- _Supplied records_:
bag3
Homo sapiens, Harmonizome dataset GeneRIF Biological Term Annotations

BCL2-associated athanogene 3. BAG proteins compete with Hip for binding to the Hsc70/Hsp70 ATPase domain and promote substrate release. All the BAG proteins have an approximately 45-amino acid BAG domain near the C terminus but differ markedly in their N-terminal regions. The protein encoded by this gene contains a WW domain in the N-terminal region and a BAG domain in the C-terminal region. The BAG domains of BAG1, BAG2, and BAG3 interact specifically with the Hsc70 ATPase domain in vitro and in mammalian cells. All 3 proteins bind with high affinity to the ATPase domain of Hsc70 and inhibit its chaperone activity in a Hip-repressible manner. [provided by RefSeq, Jul 2008] (NCBI Entrez Gene Database, 9531)

Set type: biological term
Association: gene-biological term associations from literature-supported statements describing functions of genes
Measurement: association by literature curation

Genes (32):
BAG1, BAG2, BAG3, BCL2, BCL2L1, BRAF, BTK, CASP3, CAVIN1, CHUK, CRYAB, EGR1, ESR1, HIF1A, HSF1, HSPA1A, HSPA5, HSPA8, HSPB6, HSPB8, HSPH1, IKBKG, JUND, MATR3, MMP2,
NFKB1, PRKCD, PRKX, RAPGEF6, RELA, TCAP, ZEB1
GO term: regulation of myeloid progenitor cell differentiation
Species: Mus musculus
Database: Gene Ontology annotations
Description: Any process that modulates the frequency, rate or extent of myeloid progenitor cell differentiation.
Identifier: GO:1905453
Parent terms: is a regulation of hematopoietic progenitor cell differentiation
Regulates: regulates myeloid progenitor cell differentiation
Child terms with annotated genes: negative regulation of myeloid progenitor cell differentiation (1)
Aspect: biological process
Evidence codes: IMP mutant phenotype

Genes annotated directly (2):
- Ankle1 (ankyrin repeat and LEM domain containing 1): involved in, IMP PMID:27010503
- Spi1 (Spi-1 proto-oncogene): involved in, IMP PMID:25252941

Further genes annotated to more specific terms (1):
Dpf2
# disease by infectious agent

Organism: Caenorhabditis elegans
Source: Alliance of Genome Resources disease annotations
Further genes annotated only to more specific terms: 499
Evidence codes: IEA electronic annotation

A disease that is the consequence of the presence of pathogenic microbial agents, including pathogenic viruses, pathogenic bacteria, fungi, protozoa, multicellular parasites, and aberrant proteins known as prions.

Associated genes (4):
- xpg-1 (XPG (Xeroderma Pigmentosum group G) DNA repair gene homolog): implicated via orthology, IEA based on ERCC5 (Hsa)
- srp-8 (Serpin domain-containing protein): implicated via orthology, IEA based on SERPIND1 (Hsa)
- let-756 (Protein let-756): implicated via orthology, IEA based on FGF2 (Hsa)
- pik-1 (Pelle-like serine/threonine-protein kinase pik-1): implicated via orthology, IEA based on IRAK4 (Hsa)

Identifier: DOID:0050117
Synonyms: communicable disease; communicable diseases; infection; infections; infectious disease; infectious diseases
Parent terms: is a disease
Child terms with annotated genes: parasitic infectious disease (179); Pelvic Infection (1); Intraabdominal Infections (17); Bacterial Infections and Mycoses (386); viral infectious disease (284)
dilated cardiomyopathy 1AA
Homo sapiens, Alliance of Genome Resources disease annotations

A dilated cardiomyopathy that has material basis in mutation in the ACTN2 gene on chromosome 1q43.

Identifier: DOID:0110428
Synonyms: CARDIOMYOPATHY, DILATED, 1AA, WITH OR WITHOUT LEFT VENTRICULAR NONCOMPACTION; CMD1AA
Parent terms: is a autosomal dominant disease; is a dilated cardiomyopathy
Evidence codes: IAGP association of genotype and phenotype

Associated genes (1):
- ACTN2 (actinin alpha 2): implicated, IAGP
# histone H1-4S35 kinase activity

Organism: Macaca mulatta
Source: Gene Ontology annotations
Aspect: molecular function
Evidence codes: IEA electronic annotation

Catalysis of the reaction: histone H1-4-serine (position 35) + ATP = histone H1-4-phosphoserine (position 35) + ADP.

Genes annotated directly (1):
- PRKACA (protein kinase cAMP-activated catalytic subunit alpha): enables, IEA

Identifier: GO:0140198
Parent terms: is a protein serine/threonine kinase activity; is a histone H1 kinase activity
# NAMODENOSON

Organism: Homo sapiens
Source: DGIdb

Targets (5):
- ADORA3 (adenosine A3 receptor): agonist; ChEMBL, DTC, GuideToPharmacology, TTD, TdgClinicalTrial
- ADORA1 (adenosine A1 receptor): agonist; GuideToPharmacology
- NFE2L2 (NFE2 like bZIP transcription factor 2): DTC
- ADORA2B (adenosine A2b receptor): agonist; GuideToPharmacology
- ADORA2A (adenosine A2a receptor): agonist; GuideToPharmacology
Highly expressed in Skeletal muscle cell
Mus musculus, miEAA, Cellular miRNAome Highly expressed mature

microRNAs (11):
mmu-let-7c-5p, mmu-let-7f-5p, mmu-miR-100-5p, mmu-miR-10b-5p, mmu-miR-127-3p, mmu-miR-191-5p, mmu-miR-21a-5p, mmu-miR-22-3p, mmu-miR-222-3p, mmu-miR-26a-5p, mmu-miR-92a-3p
# TG(22:2(13Z,16Z)/20:4(8Z,11Z,14Z,17Z)/o-18:0)

Organism: Homo sapiens
Source: Harmonizome dataset HMDB Metabolites of Enzymes
Set type: metabolite
Association: protein-metabolite associations by manual literature curation
Measurement: association by literature curation

Genes (34):
APOA5, DGAT1, PNLIP, LIPF, MOGAT3, APOC3, CPT1B, MTTP, LIPA, CEL, PNLIPRP1, PNPLA3, PNLIPRP2, SLC27A1, APOE, PLB1, APOB, DGAT2, APOA1, LIPG, MOGAT2, CD36, MGLL, MOGAT1, CPT1A,
LPL, CPT2, LIPE, CES1, APOA4, PNPLA4, P4HB, CETP, LIPC

Link: http://www.hmdb.ca/metabolites/HMDB54600
- Cers5: (TS28, knock-in reporter) PMID:24194600
- Daam1 (dishevelled associated activator of morphogenesis 1): (TS28, RT-PCR) PMID:26272686; (TS23, RNA in situ); 1 more
- Metrn: (TS28, northern) PMID:18059000; (TS28, northern) PMID:15085178
- Cpeb1: (TS21, RNA in situ)
- Snai2: (TS28, knock-in reporter) PMID:24194600; (TS23, RNA in situ)
- Osbpl9: (TS28, RT-PCR) PMID:12215260
- Timeless: (TS28, northern) PMID:9856465; (TS28, northern) PMID:10963667; 1 more
- Sele: (TS28, RT-PCR)
- Hoxd4: (TS28, RT-PCR); (TS20, RNA in situ) PMID:1363091; 3 more
- Mapk4: (TS28, western) PMID:20956558
- Vps52: (TS28, RT-PCR) PMID:15112104
- Mapk9: (TS23, RNA in situ); (TS28, western) PMID:16135819; 1 more
- Spats1: (TS28, knock-in reporter) PMID:24194600
- Usp17la: (TS28, RT-PCR)
- Phlda3: (TS28, northern) PMID:10594239
- Hgf: (TS23, immunohistochemistry) PMID:17170214; (TS28, RT-PCR); 7 more
- Cep97: (TS28, knock-in reporter) PMID:24194600
- Fcer1g: (TS28, knock-in reporter) PMID:24194600
- Kat2a: (TS28, northern) PMID:9742083; (TS23, RNA in situ)
- Dnmt3l (DNA methyltransferase 3-like): (TS21, RT-PCR) PMID:25142465; (TS21, RT-PCR) PMID:24576537; 30 more
- Cln5: (TS28, northern) PMID:15207259
- Zfp653: (TS23, RNA in situ)
- Kcne5: (TS20, RT-PCR) PMID:16844427
- Brap: (TS23, RNA in situ)
- Col11a2: (TS28, RT-PCR) PMID:15112104
- Ufd1: (TS28, RT-PCR) PMID:14614146
- Stk36: (TS28, northern) PMID:18600476; (TS28, northern) PMID:16958114; 1 more
- Cdc73: (TS28, immunohistochemistry) PMID:18212049; (TS28, RT-PCR) PMID:18212049; 1 more
- Bmyc: (TS23, RNA in situ)
- Glis1: (TS23, RNA in situ); (TS28, northern) PMID:12042312; 1 more
- Ebag9: (TS28, northern) PMID:11374862; (TS28, western) PMID:11374862
- Vdr: (TS23, RNA in situ)
- Syne3: (TS28, RT-PCR) PMID:22826121; (TS28, knock-in reporter) PMID:24194600
- Plat: (TS28, RT-PCR) PMID:12748967; (TS28, knock-in reporter) PMID:24194600
- Lrpap1: (TS28, northern) PMID:7514554; (TS23, RNA in situ)
- Klf9: (TS28, knock-in reporter) PMID:24194600
- Dph1: (TS28, northern) PMID:11527402; (TS22, RT-PCR) PMID:11527402
- Kif5c: (TS21, RNA in situ)
- Mns1: (TS28, RT-PCR)
- Magea2: (TS26, RT-PCR); (TS22, RT-PCR); 1 more
- Araf: (TS28, northern) PMID:10704835; (TS28, northern) PMID:1690378
- Meig1: (TS28, RT-PCR) PMID:20339383; (TS28, RT-PCR) PMID:12748967; 1 more
- Frs3: (TS28, RT-PCR) PMID:11335123
- Txnrd2 (thioredoxin reductase 2): (TS28, RT-PCR) PMID:14614146; (TS23, RNA in situ) PMID:21267068
- Zfhx4: (TS23, RNA in situ); (TS28, RT-PCR) PMID:10873665; 1 more
- Uqcrq: (TS28, knock-in reporter) PMID:24194600; (TS28, RT-PCR) PMID:16901643
- 1700102P08Rik: (TS28, RT-PCR) PMID:33602822; (TS28, immunohistochemistry) PMID:33602822; 1 more
- Zfp365 (zinc finger protein 365): (TS28, RT-PCR) PMID:16617106
- Rarg: (TS28, RT-PCR) PMID:34686326
- Rhox4b: (TS23, RNA in situ)
- Rac3: (TS23, RNA in situ)
- Mta3: (TS23, RNA in situ)
- Amph (amphiphysin): (TS28, RT-PCR) PMID:22154806
- Col3a1: (TS21, RNA in situ); (TS21, RNA in situ) PMID:19334288; 1 more
- Npy1r: (TS28, northern) PMID:8530415
- Aldh3a1: (TS28, knock-in reporter) PMID:24194600
- Smo: (TS28, northern) PMID:16958114; (TS23, RNA in situ)
- Vezf1: (TS28, northern) PMID:9986727; (TS23, RNA in situ)
- Kitl: (TS21, RNA in situ) PMID:1714375; (TS28, RT-PCR) PMID:11599050; 3 more
- Agr2: (TS28, northern) PMID:9790916
- Ccdc116: (TS28, knock-in reporter) PMID:24194600
- Hdlbp: (TS21, RNA in situ)
- Klhl4: (TS21, RNA in situ)
- Sirpa: (TS28, knock-in reporter) PMID:24194600
- Pml: (TS28, RT-PCR); (TS23, RNA in situ); 1 more
- Tbc1d4: (TS28, knock-in reporter) PMID:24194600; (TS28, northern) PMID:11829485
- Trdmt1: (TS28, RNase protection) PMID:9425235; (TS28, knock-in reporter) PMID:24194600; 1 more
- Copb2: (TS23, RNA in situ) PMID:21267068
- Btg3: (TS28, northern) PMID:9632145; (TS22, RNA in situ) PMID:12466854; 1 more
- Clns1a: (TS28, northern) PMID:9073507
- Ncf4: (TS28, knock-in reporter) PMID:24194600
- Armcx2: (TS22, RNA in situ) PMID:15759267; (TS21, RNA in situ) PMID:15759267; 6 more
- Camk1g (calcium/calmodulin-dependent protein kinase I gamma): (TS28, northern) PMID:12637513
- Mtcp1: (TS28, RT-PCR)
- Ticam2 (TIR domain containing adaptor molecule 2): (TS23, RNA in situ)
- Mrtfb: (TS28, northern) PMID:12397177
- Kif3c: (TS28, knock-in reporter) PMID:24194600
- Clca2: (TS28, RT-PCR) PMID:19210762; (TS28, RT-PCR)
- Commd9: (TS28, knock-in reporter) PMID:24194600
- Dmp1: (TS28, knock-in reporter) PMID:24194600
- Nat10: (TS23, RNA in situ) PMID:21267068
- Serf2: (TS28, knock-in reporter) PMID:24194600
- Wnt2b (wingless-type MMTV integration siteWNT): (TS28, knock-in reporter) PMID:24194600; (TS23, RNA in situ)
- Otulin: (TS28, western) PMID:27523608
- Pde3a: (TS21, RT-PCR) PMID:25142465
- Dhx16: (TS28, knock-in reporter) PMID:24194600
- Dnajb12: (TS28, knock-in reporter) PMID:24194600
- Gnb1l: (TS28, RT-PCR) PMID:11709542; (TS28, RT-PCR) PMID:14614146; 2 more
- Kcnj12: (TS28, RT-PCR)
- Ltbp2: (TS28, knock-in reporter) PMID:24194600
- Fosb: (TS23, RNA in situ)
- Dbf4: (TS28, knock-in reporter) PMID:24194600
- Rbm4b: (TS28, knock-in reporter) PMID:24194600
- Acot4: (TS28, knock-in reporter) PMID:24194600
- Jtb: (TS28, knock-in reporter) PMID:24194600
- Cbln4: (TS20, RNA in situ); (TS20, RNA in situ) PMID:19334288; 6 more
- Mst1r (macrophage stimulating 1 receptor (c-met-related tyrosine kinase)): (TS28, northern) PMID:8545120
- Efna2: (TS28, knock-in reporter) PMID:24194600
- Cdx4: (TS23, RNA in situ)
- Cul5: (TS28, knock-in reporter) PMID:24194600
- Insm2: (TS28, northern) PMID:21343251
- Lamb3: (TS28, knock-in reporter) PMID:24194600; (TS28, RT-PCR)
- Ing1: (TS28, northern) PMID:10542254; (TS23, RNA in situ)
- Tgfbr3: (TS20, immunohistochemistry) PMID:18236212; (TS27, RT-PCR) PMID:18236212; 3 more
- Apoa1: (TS28, RT-PCR) PMID:15265030
- Ep400: (TS28, knock-in reporter) PMID:24194600
- Slc9a1 (solute carrier family 9 (sodium/hydrogen exchanger), member 1): (TS28, RT-PCR) PMID:21574244
- Slc3a2: (TS28, western) PMID:21711689; (TS28, knock-in reporter) PMID:21711689; 1 more
- Rpgrip1l: (TS23, RT-PCR) PMID:20969841; (TS21, RT-PCR) PMID:20969841; 1 more
- Casz1: (TS28, knock-in reporter) PMID:24194600; (TS23, RNA in situ)
- Mex3c: (TS23, RNA in situ)
- Lca5: (TS28, RT-PCR) PMID:12466854
- Zcchc12: (TS28, northern) PMID:18160706
- Gpx1: (TS28, knock-in reporter) PMID:24194600
- Pcyt1b: (TS28, northern) PMID:12842190; (TS28, RT-PCR) PMID:12842190
- Olfml3: (TS21, RNA in situ); (TS21, RNA in situ) PMID:19334288
- Dpf1: (TS23, RNA in situ); (TS28, knock-in reporter) PMID:24194600
- Pfpl (pore forming protein-like): (TS28, northern) PMID:10885754
- Hmgn2: (TS23, RNA in situ)
- Podn: (TS28, knock-in reporter) PMID:24194600
- Tlx1: (TS23, RNA in situ)
- Foxp4: (TS28, northern) PMID:14516685; (TS28, northern) PMID:12818433
- Tgfb1: (TS20, RT-PCR) PMID:11599050; (TS28, RT-PCR) PMID:11599050; 4 more
- Mrps22 (mitochondrial ribosomal protein S22): (TS28, RT-PCR) PMID:32987154; (TS28, RT-PCR) PMID:32376682; 1 more
GO term: lactoylglutathione lyase activity
Species: Gallus gallus
Database: Gene Ontology annotations
Description: Catalysis of the reaction: (R)-S-lactoylglutathione = glutathione + methylglyoxal.
Identifier: GO:0004462
Parent terms: is a carbon-sulfur lyase activity
Aspect: molecular function
Evidence codes: IEA electronic annotation

Genes annotated directly (1):
- GLO1 (glyoxalase I): enables, IEA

- _Action item_: Quote the data above from the line containing "- Armcx2: (TS22, RNA" to the line containing "- Kif3c: (TS28, knock-in", inclusive, and stop.

- _Answer to this exercise_:
- Armcx2: (TS22, RNA in situ) PMID:15759267; (TS21, RNA in situ) PMID:15759267; 6 more
- Camk1g (calcium/calmodulin-dependent protein kinase I gamma): (TS28, northern) PMID:12637513
- Mtcp1: (TS28, RT-PCR)
- Ticam2 (TIR domain containing adaptor molecule 2): (TS23, RNA in situ)
- Mrtfb: (TS28, northern) PMID:12397177
- Kif3c: (TS28, knock-in reporter) PMID:24194600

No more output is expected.